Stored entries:
Stenotrophomonas sp. STK1_22
============================

Carbohydrate-active enzymes of this genome, by CAZy family (locus or protein name [GenBank protein]).
Taxonomy ID: 3395907
Lineage: cellular organisms; Bacteria; Pseudomonadati; Pseudomonadota; Gammaproteobacteria; Lysobacterales; Lysobacteraceae; Stenotrophomonas; unclassified Stenotrophomonas
Glycoside Hydrolases (GH) in 33 proteins; GlycosylTransferases (GT) in 36 proteins; Polysaccharide Lyases (PL) in 2 proteins; Carbohydrate Esterases (CE) in 5 proteins; Auxiliary Activitys (AA) in 2 proteins; Carbohydrate-Binding Modules (CBM) in 13 proteins

GH2
  ACSYAP_001961 [XYU67688.1]
GH3
  ACSYAP_002607 [XYU63973.1]
  ACSYAP_003349 (NagZ) [XYU64665.1]
  ACSYAP_000359 [XYU66193.1]
GH13
  ACSYAP_001133 [XYU66916.1]
  ACSYAP_001138 [XYU66921.1]
GH15
  ACSYAP_003608 [XYU64916.1]
GH18
  ACSYAP_003185 [XYU64512.1]
GH19
  ACSYAP_002944 [XYU64283.1]
  ACSYAP_002686 [XYU64043.1]
GH20
  ACSYAP_003878 [XYU65172.1]
GH23
  ACSYAP_001481 [XYU67245.1]
  ACSYAP_000432 [XYU66262.1]
  ACSYAP_003865 [XYU65159.1]
GH23+CBM50
  ACSYAP_000935 [XYU66727.1]
  ACSYAP_003243 [XYU64566.1]
GH24
  ACSYAP_003523 [XYU64836.1]
  ACSYAP_000882 (fragment) [XYU66679.1]
GH31+CBM32+CBM51
  ACSYAP_004356 [XYU65632.1]
GH73
  ACSYAP_002077 (FlgJ) [XYU67792.1]
GH92
  ACSYAP_003800 [XYU65100.1]
  ACSYAP_002411 [XYU63792.1]
GH97
  ACSYAP_001135 [XYU66918.1]
GH102
  ACSYAP_000116 [XYU65970.1]
GH103
  ACSYAP_004552 [XYU65813.1]
  ACSYAP_003900 (MltB) [XYU65193.1]
GH104
  ACSYAP_001011 [XYU66798.1]
GH109
  ACSYAP_004354 [XYU65630.1]
GH144
  ACSYAP_003056 [XYU64393.1]
GH186
  ACSYAP_000048 [XYU65904.1]
GHnc
  ACSYAP_000154 [XYU66006.1]
GT1
  ACSYAP_004493 [XYU65761.1]
GT2
  ACSYAP_003439 [XYU64754.1]
  ACSYAP_002267 [XYU67973.1]
  ACSYAP_003092 (PgaC) [XYU64426.1]
  ACSYAP_004461 [XYU65731.1]
  ACSYAP_004504 [XYU65772.1]
  ACSYAP_004049 (MdoH) [XYU65337.1]
  ACSYAP_000665 [XYU66481.1]
  ACSYAP_000526 [XYU66350.1]
  ACSYAP_000580 [XYU66401.1]
  ACSYAP_004085 [XYU65371.1]
  ACSYAP_003481 [XYU64795.1]
GT4
  ACSYAP_004347 [XYU65624.1]
  ACSYAP_003798 [XYU65098.1]
  ACSYAP_000518 [XYU66343.1]
  ACSYAP_003217 [XYU64541.1]
  ACSYAP_004086 [XYU65372.1]
  ACSYAP_000843 [XYU66646.1]
GT4+GT4
  ACSYAP_000522 [XYU66346.1]
GT9
  ACSYAP_000943 [XYU66734.1]
GT20
  ACSYAP_003609 (OtsA) [XYU64917.1]
GT26
  ACSYAP_004345 (fragment) [XYU65622.1]
GT28
  ACSYAP_000636 (MurG) [XYU66453.1]
GT30
  ACSYAP_003794 (WaaA) [XYU65094.1]
GT41
  ACSYAP_000749 [XYU66561.1]
GT51
  ACSYAP_003402 (PbpC) [XYU64717.1]
  ACSYAP_003691 [XYU64996.1]
  ACSYAP_003480 (MrcB) [XYU64794.1]
  ACSYAP_003440 (MtgA) [XYU64755.1]
GT119
  ACSYAP_003901 (RodA) [XYU65194.1]
  ACSYAP_000635 (FtsW) [XYU66452.1]
  ACSYAP_003902 (RodA) [XYU65195.1]
GT121
  ACSYAP_004087 [XYU65373.1]
  ACSYAP_003797 [XYU65097.1]
GTnc
  ACSYAP_000579 [XYU66400.1]
  ACSYAP_000589 [XYU66409.1]
PL6
  ACSYAP_002313 [XYU68016.1]
PL17
  ACSYAP_002314 [XYU68017.1]
CE4+GHnc
  ACSYAP_003091 (PgaB) [XYU64425.1]
CE9
  ACSYAP_004361 (NagA) [XYU65637.1]
  ACSYAP_003872 (NagA) [XYU65166.1]
CE11
  ACSYAP_000642 (LpxC) [XYU66458.1]
CE14
  ACSYAP_002269 [XYU67975.1]
AA10+CBM73
  ACSYAP_004413 [XYU65688.1]
  ACSYAP_004412 [XYU65687.1]
CBM12+GH18
  ACSYAP_000563 [XYU66386.1]
CBM32
  ACSYAP_001876 [XYU67608.1]
  ACSYAP_003052 [XYU64389.1]
CBM50
  ACSYAP_004092 [XYU65378.1]
  ACSYAP_001600 [XYU67352.1]
  ACSYAP_004195 [XYU65479.1]
  ACSYAP_003298 [XYU64617.1]
A KEGG organism pathway
Organism: Spiribacter curvatus (Prokaryotes > Bacteria > other Gammaproteobacteria > Spiribacter)

## Reaction sequence 1
(1) D-Fructose 6-phosphate => D-Glucosamine 6-phosphate. L-Glutamine + D-Fructose 6-phosphate <=> L-Glutamate + D-Glucosamine 6-phosphate (R00768, EC 2.6.1.16). Catalysed by glutamine---fructose-6-phosphate transaminase (isomerizing): SPICUR_09475.
(2) D-Glucosamine 6-phosphate <=> alpha-D-Glucosamine 1-phosphate. alpha-D-Glucosamine 1-phosphate <=> D-Glucosamine 6-phosphate (R02060, EC 5.4.2.10). Catalysed by phosphoglucosamine mutase: SPICUR_03195.
(3) alpha-D-Glucosamine 1-phosphate => N-Acetyl-alpha-D-glucosamine 1-phosphate. Acetyl-CoA + alpha-D-Glucosamine 1-phosphate <=> CoA + N-Acetyl-alpha-D-glucosamine 1-phosphate (R05332, EC 2.3.1.157). Catalysed by bifunctional UDP-N-acetylglucosamine pyrophosphorylase / glucosamine-1-phosphate N-acetyltransferase: SPICUR_09480.
(4) N-Acetyl-alpha-D-glucosamine 1-phosphate => UDP-N-acetyl-alpha-D-glucosamine. UTP + N-Acetyl-alpha-D-glucosamine 1-phosphate <=> Diphosphate + UDP-N-acetyl-alpha-D-glucosamine (R00416, EC 2.7.7.23). Catalysed by bifunctional UDP-N-acetylglucosamine pyrophosphorylase / glucosamine-1-phosphate N-acetyltransferase: SPICUR_09480.
(5) UDP-N-acetyl-alpha-D-glucosamine => UDP-N-acetyl-3-(1-carboxyvinyl)-D-glucosamine. Phosphoenolpyruvate + UDP-N-acetyl-alpha-D-glucosamine <=> UDP-N-acetyl-3-(1-carboxyvinyl)-D-glucosamine + Orthophosphate (R00660, EC 2.5.1.7). Catalysed by UDP-N-acetylglucosamine 1-carboxyvinyltransferase: SPICUR_07745.
(6) UDP-N-acetyl-3-(1-carboxyvinyl)-D-glucosamine => UDP-N-acetylmuramate. UDP-N-acetylmuramate + NAD+ <=> UDP-N-acetyl-3-(1-carboxyvinyl)-D-glucosamine + NADH + H+ (R03191, EC 1.3.1.98). Catalysed by UDP-N-acetylmuramate dehydrogenase: SPICUR_07625. Alternatively: UDP-N-acetylmuramate + NADP+ <=> UDP-N-acetyl-3-(1-carboxyvinyl)-D-glucosamine + NADPH + H+ (R03192, EC 1.3.1.98). Catalysed by UDP-N-acetylmuramate dehydrogenase: SPICUR_07625.

## Reaction sequence 2
(1) 1,6-Anhydro-N-acetyl-beta-muramate => N-Acetylmuramic acid 6-phosphate. ATP + 1,6-Anhydro-N-acetyl-beta-muramate + H2O <=> ADP + N-Acetylmuramic acid 6-phosphate (R12755, EC 2.7.1.170). Catalysed by anhydro-N-acetylmuramic acid kinase: SPICUR_08645.
(2) N-Acetylmuramic acid 6-phosphate => N-Acetylmuramate. N-Acetylmuramic acid 6-phosphate + H2O <=> N-Acetylmuramate + Orthophosphate (R11785, EC 3.1.3.105). Catalysed by N-acetyl-D-muramate 6-phosphate phosphatase: SPICUR_03460.
(3) N-Acetylmuramate => N-Acetylmuramic acid alpha-1-phosphate. N-Acetylmuramate + ATP <=> N-Acetylmuramic acid alpha-1-phosphate + ADP (R11024, EC 2.7.1.221). Catalysed by N-acetylmuramate 1-kinase: SPICUR_07995.
(4) N-Acetylmuramic acid alpha-1-phosphate => UDP-N-acetylmuramate. N-Acetylmuramic acid alpha-1-phosphate + UTP <=> UDP-N-acetylmuramate + Diphosphate (R11025, EC 2.7.7.99). Catalysed by N-acetyl-alpha-D-muramate 1-phosphate uridylyltransferase: SPICUR_07990.

## Reaction sequence 3
(1) alpha-D-Glucose => alpha-D-Glucose 6-phosphate. ATP + alpha-D-Glucose <=> ADP + alpha-D-Glucose 6-phosphate (R01786, EC 2.7.1.2). Catalysed by glucokinase: SPICUR_03865.
(2) alpha-D-Glucose 6-phosphate <=> D-Glucose 1-phosphate. D-Glucose 1-phosphate <=> alpha-D-Glucose 6-phosphate (R00959, EC 5.4.2.2). Catalysed by phosphomannomutase / phosphoglucomutase: SPICUR_01160.
(3) D-Glucose 1-phosphate <=> UDP-glucose. UTP + D-Glucose 1-phosphate <=> Diphosphate + UDP-glucose (R00289, EC 2.7.7.9). Catalysed by UTP--glucose-1-phosphate uridylyltransferase: SPICUR_03540.

## Reaction sequence 4
(1) D-Fructose 6-phosphate <=> D-Mannose 6-phosphate. D-Mannose 6-phosphate <=> D-Fructose 6-phosphate (R00772, EC 5.3.1.8). Catalysed by mannose-1-phosphate guanylyltransferase / mannose-6-phosphate isomerase: SPICUR_08110.
(2) D-Mannose 6-phosphate <=> D-Mannose 1-phosphate (R01818, EC 5.4.2.8). Catalysed by phosphomannomutase: SPICUR_09255; phosphomannomutase / phosphoglucomutase: SPICUR_01160.
(3) D-Mannose 1-phosphate <=> GDP-mannose. GTP + D-Mannose 1-phosphate <=> Diphosphate + GDP-mannose (R00885, EC 2.7.7.13). Catalysed by mannose-1-phosphate guanylyltransferase / mannose-6-phosphate isomerase: SPICUR_08110.

## Reaction sequence 5
(1) UDP-glucose => UDP-glucuronate. UDP-glucose + H2O + 2 NAD+ <=> UDP-glucuronate + 2 NADH + 2 H+ (R00286, EC 1.1.1.22). Catalysed by UDPglucose 6-dehydrogenase: SPICUR_08115.
(2) UDP-glucuronate <=> UDP-D-galacturonate (R01385, EC 5.1.3.6). Catalysed by UDP-glucuronate 4-epimerase: SPICUR_09245.

## Further reactions
* UDP-glucuronate => UDP-D-xylose. UDP-glucuronate <=> UDP-D-xylose + CO2 (R01384, EC 4.1.1.35). Catalysed by UDP-glucuronate decarboxylase: SPICUR_00605.
* N-Acetyl-D-glucosamine => N-Acetyl-alpha-D-glucosamine 1-phosphate. N-Acetyl-D-glucosamine + ATP <=> N-Acetyl-alpha-D-glucosamine 1-phosphate + ADP (R08968, EC 2.7.1.162, 2.7.1.-). Catalysed by N-acetylmuramate 1-kinase: SPICUR_07995.
* Chitobiose => N-Acetyl-D-glucosamine. Chitobiose + H2O <=> 2 N-Acetyl-D-glucosamine (R00022, EC 3.2.1.52). Catalysed by beta-N-acetylhexosaminidase: SPICUR_04710.
* alpha-D-Glucose 6-phosphate <=> beta-D-Fructose 6-phosphate (R02740, EC 5.3.1.9). Catalysed by glucose-6-phosphate isomerase: SPICUR_02755.
* alpha-D-Glucose 6-phosphate <=> D-Fructose 6-phosphate (R13199, EC 5.3.1.9). Catalysed by glucose-6-phosphate isomerase: SPICUR_02755.
* D-Mannose => D-Mannose 6-phosphate. Protein N(pi)-phospho-L-histidine + D-Mannose <=> Protein histidine + D-Mannose 6-phosphate (R02630, EC 2.7.1.191). Catalysed by mannose PTS system EIIA component: SPICUR_07825.

## Other genes on the map
* SPICUR_09150: hypothetical protein [K02474; EC 1.1.1.136, 1.1.1.-]
* SPICUR_09175: hypothetical protein [K13010; EC 2.6.1.102]
* SPICUR_01355: hypothetical protein [K00523; EC 1.17.1.1]

The pathway described above: Amino sugar and nucleotide sugar metabolism - Spiribacter curvatus
KEGG pathway spiu00520
Class: Metabolism > Glycan biosynthesis and metabolism

## Modules complete in this genome
* UDP-Glc biosynthesis, Glc => UDP-Glc (M00549)
* UDP-GlcNAc biosynthesis, prokaryotes, Fru-6P => UDP-GlcNAc (M00909)
* UDP-MurNAc biosynthesis, Fru-6P => UDP-MurNAc (M00995)
* UDP-GlcA/GalA biosynthesis, UDP-Glc => UDP-GlcA => UDP-GalA (M00999)
* UDP-MurNAc biosynthesis, anhMurNAc => UDP-MurNAc (M00996)
* GDP-Man biosynthesis, Fru-6P => GDP-Man (M01000)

## Goal of the exercise
Which lines of the data include the word "fragment"? Copy each one.

## Task output
  ACSYAP_000882 (fragment) [XYU66679.1]
  ACSYAP_004345 (fragment) [XYU65622.1]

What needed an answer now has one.